Áo dài (/ˈaʊˈzaɪ/; /vi/ (North), /vi/ (South), lit. “long tunic”) is a traditional Vietnamese outfit consisting of a long split tunic worn over silk trousers. It can serve as formalwear for both men and women.

There are inconsistencies in the term áo dài. The currently most common usage is for a Francized design by Nguyễn Cát Tường (whose shop was named "Le Mur"), which is expressly a women's close-fitting design whose shirt is two pieces of cloth sewn together and fastened with buttons. A more specific term for this design would be "áo dài Le Mur". Other writers, especially those who claim its "traditionality", use áo dài as a general category of garments for both men and women, and include older designs such as áo ngũ thân (five-piece shirt), áo tứ thân (four-piece shirt), áo tấc (loose shirt), áo đối khâm (parallel-flap robe), áo viên lĩnh (round-collar robe), áo giao lĩnh (cross-collar robe), áo trực lĩnh (straight-collar robe).

==History==
The predecessor of the áo dài was derived by the Nguyễn lords in Phú Xuân during 18th century.

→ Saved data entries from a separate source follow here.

Sec pathway in Sphaerobacter thermophilus DSM 20745

Genome GCF_000024985.1 (Other_Bacteria); 6 of 9 orthologous groups present.

- SecA, Preprotein translocase subunit SecA (COG0653): STHE_RS19425 (WP_012871971.1, 869 aa)
- SecE, Preprotein translocase subunit SecE (COG0690): STHE_RS08145 (WP_012872090.1, 75 aa)
- SecY, Preprotein translocase subunit SecY (COG0201): STHE_RS05290 (WP_012871539.1, 432 aa)
- Srp, Signal recognition particle GTPase Srp/Ffh (COG0541): STHE_RS01685 (WP_012870831.1, 504 aa)
- FtsY, Signal recognition particle GTPase FtsY (COG0552): STHE_RS01690 (WP_012870832.1, 321 aa)
- YidC, Membrane protein insertase Oxa1/YidC/SpoIIIJ (COG0706): STHE_RS00815 (WP_012870653.1, 332 aa), STHE_RS11865 (WP_012872826.1, 278 aa)
Not found in this genome: SecB (COG1952), SecG (COG1314), Oxa1 (COG1422)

This outfit was derived from the áo ngũ thân, a five-piece shirt commonly worn in the 19th and early 20th centuries. The áo dài was later made to be form-fitting which was influenced by the French, Nguyễn Cát Tường and other Hanoi artists redesigned the áo dài as a modern shirt in the 1940s and 1950s. The updated look was promoted by the artists and magazines of Tự Lực văn đoàn (Self-Reliant Literary Group) as a national costume for the modern era. In the 1950s, Saigon designers tightened the fit to produce the version worn by Vietnamese women. The áo dài for women was extremely popular in South Vietnam in the 1960s and early 1970s. On Tết and other occasions, Vietnamese men may wear an áo gấm (brocade long shirt), a version of the áo dài made of very thick fabric and with sewed symbols.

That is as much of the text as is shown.